Hosseini, Seyed Nezamedin; Javidanbardan, Amin; Alizadeh Salim, Behnaz Sadat; Khatami, Maryam.
Affiliation
  • Hosseini SN; a Department of Recombinant Yeast , Research and Production Complex, Pasteur Institute of Iran , Tehran , Iran.
  • Javidanbardan A; a Department of Recombinant Yeast , Research and Production Complex, Pasteur Institute of Iran , Tehran , Iran.
  • Alizadeh Salim BS; a Department of Recombinant Yeast , Research and Production Complex, Pasteur Institute of Iran , Tehran , Iran.
  • Khatami M; a Department of Recombinant Yeast , Research and Production Complex, Pasteur Institute of Iran , Tehran , Iran.
Prep Biochem Biotechnol ; 48(8): 683-692, 2018.

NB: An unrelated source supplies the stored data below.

Histidine Metabolism in Escherichia coli str. K-12 substr. MG1655
Subsystem of iteration2_140601_ijo1366_netrxn_irreversible (dmccloskey/SBaaS), a genome-scale metabolic model of Escherichia coli str. K-12 substr. MG1655. It holds 3 reactions and 1 gene.

1. phosphoribosylpyrophosphate synthetase (PRPPS), EC 2.7.6.1
   ATP + alpha-D-Ribose 5-phosphate => AMP + 5-Phospho-alpha-D-ribose 1-diphosphate + H+  (cytoplasm)
   Genes: prs

2. PRPPS_reverse
   5-Phospho-alpha-D-ribose 1-diphosphate + AMP + H+ => ATP + alpha-D-Ribose 5-phosphate  (cytoplasm)
   Genes: prs

3. prpp_to_his-L
   ATP + L-Glutamine + 3 H2O + 5-Phospho-alpha-D-ribose 1-diphosphate + 2 NAD+ => 2 NADH + L-Histidine + 5 H+ + Phosphate + 2 Diphosphate + 5-Amino-1-(5-Phospho-D-ribosyl)imidazole-4-carboxamide + 2-Oxoglutarate  (cytoplasm)
Reaction sequence 4:
1. ADP => dADP. dADP + Thioredoxin disulfide + H2O <=> Thioredoxin + ADP (R02017, EC 1.17.4.1). Catalysed by ribonucleoside-diphosphate reductase alpha chain: CH59_3528, CH59_630; ribonucleoside-diphosphate reductase beta chain: nrdB (CH59_631), CH59_3527.
2. dADP <=> dATP. ATP + dADP <=> ADP + dATP (R01137, EC 2.7.4.6). Catalysed by nucleoside-diphosphate kinase: ndk.
3. New starting compound: GDP => dGDP. dGDP + Thioredoxin disulfide + H2O <=> GDP + Thioredoxin (R02019, EC 1.17.4.1). Catalysed by ribonucleoside-diphosphate reductase alpha chain: CH59_3528, CH59_630; ribonucleoside-diphosphate reductase beta chain: nrdB, CH59_3527.
4. dGDP <=> dGTP. ATP + dGDP <=> ADP + dGTP (R01857, EC 2.7.4.6). Catalysed by nucleoside-diphosphate kinase: ndk.
5. New starting compound: CDP => dCDP. dCDP + Thioredoxin disulfide + H2O <=> Thioredoxin + CDP (R02024, EC 1.17.4.1). Catalysed by ribonucleoside-diphosphate reductase alpha chain: CH59_3528, CH59_630; ribonucleoside-diphosphate reductase beta chain: nrdB, CH59_3527.
6. dCDP => dCTP. ATP + dCDP <=> ADP + dCTP (R02326, EC 2.7.4.6). Catalysed by nucleoside-diphosphate kinase: ndk.
7. New starting compound: UDP => dUDP. dUDP + Thioredoxin disulfide + H2O <=> Thioredoxin + UDP (R02018, EC 1.17.4.1). Catalysed by ribonucleoside-diphosphate reductase alpha chain: CH59_3528, CH59_630; ribonucleoside-diphosphate reductase beta chain: nrdB, CH59_3527.
8. dUDP => dUTP. ATP + dUDP <=> ADP + dUTP (R02331, EC 2.7.4.6). Catalysed by nucleoside-diphosphate kinase: ndk.

Reaction sequence 5:
1. AMP => IMP. Reaction R00181. No gene of this genome is placed on this step.
2. IMP => Inosine. IMP + H2O <=> Inosine + Orthophosphate (R01126, EC 3.1.3.5, 3.1.3.-). Catalysed by 5'-nucleotidase: CH59_3501; 5'/3'-nucleotidase: surE (CH59_2691); 5'-nucleotidase / UDP-sugar diphosphatase: CH59_2974, CH59_2973; GMP/IMP 5'-nucleotidase: CH59_2233.
3. From the substrate of step 1: AMP => Adenosine. AMP + H2O <=> Adenosine + Orthophosphate (R00183, EC 3.1.3.5). Catalysed by 5'-nucleotidase: CH59_3501; 5'/3'-nucleotidase: surE; 5'-nucleotidase / UDP-sugar diphosphatase: CH59_2974, CH59_2973.
4. Adenosine => Inosine. Adenosine + H2O <=> Inosine + Ammonia (R01560, EC 3.5.4.4). Catalysed by purine-nucleoside/S-methyl-5'-thioadenosine phosphorylase / adenosine deaminase: CH59_2781.
5. Inosine <=> Hypoxanthine. Inosine + Orthophosphate <=> Hypoxanthine + alpha-D-Ribose 1-phosphate (R01863, EC 2.4.2.1). Catalysed by purine-nucleoside phosphorylase: xapA (CH59_673); purine-nucleoside phosphorylase: deoD (CH59_1422); purine-nucleoside/S-methyl-5'-thioadenosine phosphorylase / adenosine deaminase: CH59_2781; purine/pyrimidine-nucleoside phosphorylase: CH59_2816.
6. Hypoxanthine => Xanthine. Reaction R01768 or R01769. No gene of this genome is placed on this step.
7. Xanthine => Urate. Reaction R02103 or R02107. No gene of this genome is placed on this step.

Reaction sequence 6:
1. GMP => Guanosine. GMP + H2O <=> Guanosine + Orthophosphate (R01227, EC 3.1.3.5, 3.1.3.-). Catalysed by 5'-nucleotidase: CH59_3501; 5'/3'-nucleotidase: surE; 5'-nucleotidase / UDP-sugar diphosphatase: CH59_2974, CH59_2973; GMP/IMP 5'-nucleotidase: CH59_2233.
2. Guanosine <=> Guanine. Guanosine + Orthophosphate <=> Guanine + alpha-D-Ribose 1-phosphate (R02147, EC 2.4.2.1). Catalysed by purine-nucleoside phosphorylase: xapA; purine-nucleoside phosphorylase: deoD; purine-nucleoside/S-methyl-5'-thioadenosine phosphorylase / adenosine deaminase: CH59_2781; purine/pyrimidine-nucleoside phosphorylase: CH59_2816.
3. Guanine => Xanthine. Reaction R01676. No gene of this genome is placed on this step.
4. Xanthine => Urate. Reaction R02103 or R02107. No gene of this genome is placed on this step.
One subsystem of lane121s003977_shovill (franciscozorrilla/soil_auxo), a genome-scale metabolic model of an organism or community that the file does not name: 12 reactions and 4 genes.
The model file names no subsystems; reactions are grouped by the subsystem or pathway that their identifiers have in BiGG, VMH, KEGG or MetaCyc.

1. Murein D,D-carboxypeptidase (murein5p3p) (periplasm), EC 3.4.16.4
   H2O + Two linked disacharide pentapeptide and tripeptide murein units (uncrosslinked, middle of chain) → D-Alanine + Two linked disacharide tetrapeptide and tripeptide murein units (uncrosslinked, middle of chain)  (periplasm)
   Genes: contig00022_73

2. Murein L,D-carboxypeptidase (murein4p3p) (periplasm), EC 3.4.17.13
   H2O + Two linked disacharide tetrapeptide and tripeptide murein units (uncrosslinked, middle of chain) → D-Alanine + Two linked disacharide tripeptide murein units (uncrosslinked, middle of chain)  (periplasm)

3. Murein polymerizing transglycosylase
   2 Undecaprenyl-diphospho-N-acetylmuramoyl-(N-acetylglucosamine)-L-ala-D-glu-meso-2,6-diaminopimeloyl-D-ala-D-ala [cytosol] → 2 H+ [cytosol] + Two linked disacharide pentapeptide murein units (uncrosslinked, middle of chain) [periplasm] + 2 Undecaprenyl diphosphate [cytosol]
   Genes: contig00011_66 or contig00022_44

4. Murein crosslinking transpeptidase 1A:(A2pm->D-ala) (periplasm)
   Two linked disacharide pentapeptide murein units (uncrosslinked, middle of chain) → D-Alanine + Two disacharide linked murein units, pentapeptide crosslinked tetrapeptide (A2pm->D-ala) (middle of chain)  (periplasm)
   Genes: contig00019_23

5. Murein D,D-carboxypeptidase (murein5px4p) (periplasm), EC 3.4.16.4
   H2O + Two disacharide linked murein units, pentapeptide crosslinked tetrapeptide (A2pm->D-ala) (middle of chain) → D-Alanine + Two disacharide linked murein units, tetrapeptide corsslinked tetrapeptide (A2pm->D-ala) (middle of chain)  (periplasm)
   Genes: contig00022_73

6. Murein crosslinking transpeptidase 1B:(A2pm->A2pm) (periplasm)
   Two linked disacharide pentapeptide murein units (uncrosslinked, middle of chain) → D-Alanyl-D-alanine + Two disacharide linked murein units, pentapeptide corsslinked tripeptide (A2pm->A2pm) (middle of chain)  (periplasm)
   Genes: contig00019_23

7. Murein D,D-carboxypeptidase (murein5p5p) (periplasm), EC 3.4.16.4
   H2O + Two linked disacharide pentapeptide murein units (uncrosslinked, middle of chain) → D-Alanine + Two linked disacharide pentapeptide and tetrapeptide murein units (uncrosslinked, middle of chain)  (periplasm)
   Genes: contig00022_73

8. Murein D,D-carboxypeptidase (murein5p4p) (periplasm), EC 3.4.16.4
   H2O + Two linked disacharide pentapeptide and tetrapeptide murein units (uncrosslinked, middle of chain) → D-Alanine + Two linked disacharide tetrapeptide murein units (uncrosslinked, middle of chain)  (periplasm)
   Genes: contig00022_73

9. Murein L,D-carboxypeptidase (murein4p4p) (periplasm), EC 3.4.17.13
   H2O + Two linked disacharide tetrapeptide murein units (uncrosslinked, middle of chain) → D-Alanine + Two linked disacharide tetrapeptide and tripeptide murein units (uncrosslinked, middle of chain)  (periplasm)

10. Murein polymerizing transglycosylase 2 (three linked units)
   Two linked disacharide pentapeptide murein units (uncrosslinked, middle of chain) [periplasm] + Undecaprenyl-diphospho-N-acetylmuramoyl-(N-acetylglucosamine)-L-ala-D-glu-meso-2,6-diaminopimeloyl-D-ala-D-ala [cytosol] → H+ [cytosol] + Three linked disacharide pentapeptide murein units (uncrosslinked, middle of chain) [periplasm] + Undecaprenyl diphosphate [cytosol]

11. Murein crosslinking transpeptidase 1A:(A2pm->D-ala) (periplasm)
   Three linked disacharide pentapeptide murein units (uncrosslinked, middle of chain) → 2 D-Alanine + Three disacharide linked murein units (pentapeptide crosslinked tetrapeptide (A2pm->D-ala) tetrapeptide corsslinked tetrapeptide (A2pm->D-ala)) (middle of chain)  (periplasm)
   Genes: contig00019_23

12. Murein D,D-carboxypeptidase (murein5px4px4p) (periplasm), EC 3.4.16.4
   H2O + Three disacharide linked murein units (pentapeptide crosslinked tetrapeptide (A2pm->D-ala) tetrapeptide corsslinked tetrapeptide (A2pm->D-ala)) (middle of chain) → D-Alanine + Three disacharide linked murein units (tetrapeptide crosslinked tetrapeptide (A2pm->D-ala) & tetrapeptide corsslinked tetrapeptide (A2pm->D-ala)) (middle of chain)  (periplasm)
   Genes: contig00022_73

Subsystem: Murein Biosynthesis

Article de En | MEDLINE | ID: mdl-30265182
The costly media, inconsistent ligand density, ligand leakage, and possible destabilization of recombinant hepatitis B surface antigen (rHBsAg) particles are main drawbacks of using immunoaffinity chromatography (IAF) in the large-scale downstream processing. In this study, we aimed to use an efficient large-scale purification system as an alternative purification method for immunoaffinity chromatography. For this purpose, we suggested integrating non-affinity chromatographic methods of hydrophobic interaction chromatography (HIC) and size-exclusion chromatography (SEC) for cost-effective purification of rHBsAg expressed in P. pastoris. The optimization of such process is not trivial and straightforward since diverse molecular characteristics of expressed rHBsAg in each type of host cell cause different interactions in non-affinity chromatography processes. The working buffer composition and chromatography parameters are the most influential factors in hydrophobic interaction chromatography. The best result for lab-scale HIC was achieved by using ammonium sulfate buffer in 10% of saturation concentration in pH 7.0 with Butyl-S Sepharose 6 Fast Flow medium and with subsequent Tween-100 and urea elution. In this process, the recovery, purity, and total yield were about 84%, 82%, and 69%, respectively. By scaling-up the HIC and integrating it with Sephacryl S-400 SEC, we obtained highly pure, i.e., > 90%, rHBsAg virus-like particles (VLP).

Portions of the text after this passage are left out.